- **Information supplied**

* * * *

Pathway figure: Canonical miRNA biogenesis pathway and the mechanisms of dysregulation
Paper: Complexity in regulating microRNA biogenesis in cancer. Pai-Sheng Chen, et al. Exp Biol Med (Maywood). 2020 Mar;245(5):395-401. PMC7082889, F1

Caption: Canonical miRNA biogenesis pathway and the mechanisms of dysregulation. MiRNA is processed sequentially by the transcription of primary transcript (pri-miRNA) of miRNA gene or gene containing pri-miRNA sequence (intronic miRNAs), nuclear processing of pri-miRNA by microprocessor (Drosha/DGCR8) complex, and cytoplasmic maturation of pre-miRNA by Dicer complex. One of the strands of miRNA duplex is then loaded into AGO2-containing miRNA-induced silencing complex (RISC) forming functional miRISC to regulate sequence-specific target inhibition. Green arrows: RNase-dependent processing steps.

* * * *

- **What is expected**
Please transcribe word for word the lines from the line with "Paper: Complexity in" to the end of the material, both ends included.

- **Written response**
Paper: Complexity in regulating microRNA biogenesis in cancer. Pai-Sheng Chen, et al. Exp Biol Med (Maywood). 2020 Mar;245(5):395-401. PMC7082889, F1

Caption: Canonical miRNA biogenesis pathway and the mechanisms of dysregulation. MiRNA is processed sequentially by the transcription of primary transcript (pri-miRNA) of miRNA gene or gene containing pri-miRNA sequence (intronic miRNAs), nuclear processing of pri-miRNA by microprocessor (Drosha/DGCR8) complex, and cytoplasmic maturation of pre-miRNA by Dicer complex. One of the strands of miRNA duplex is then loaded into AGO2-containing miRNA-induced silencing complex (RISC) forming functional miRISC to regulate sequence-specific target inhibition. Green arrows: RNase-dependent processing steps.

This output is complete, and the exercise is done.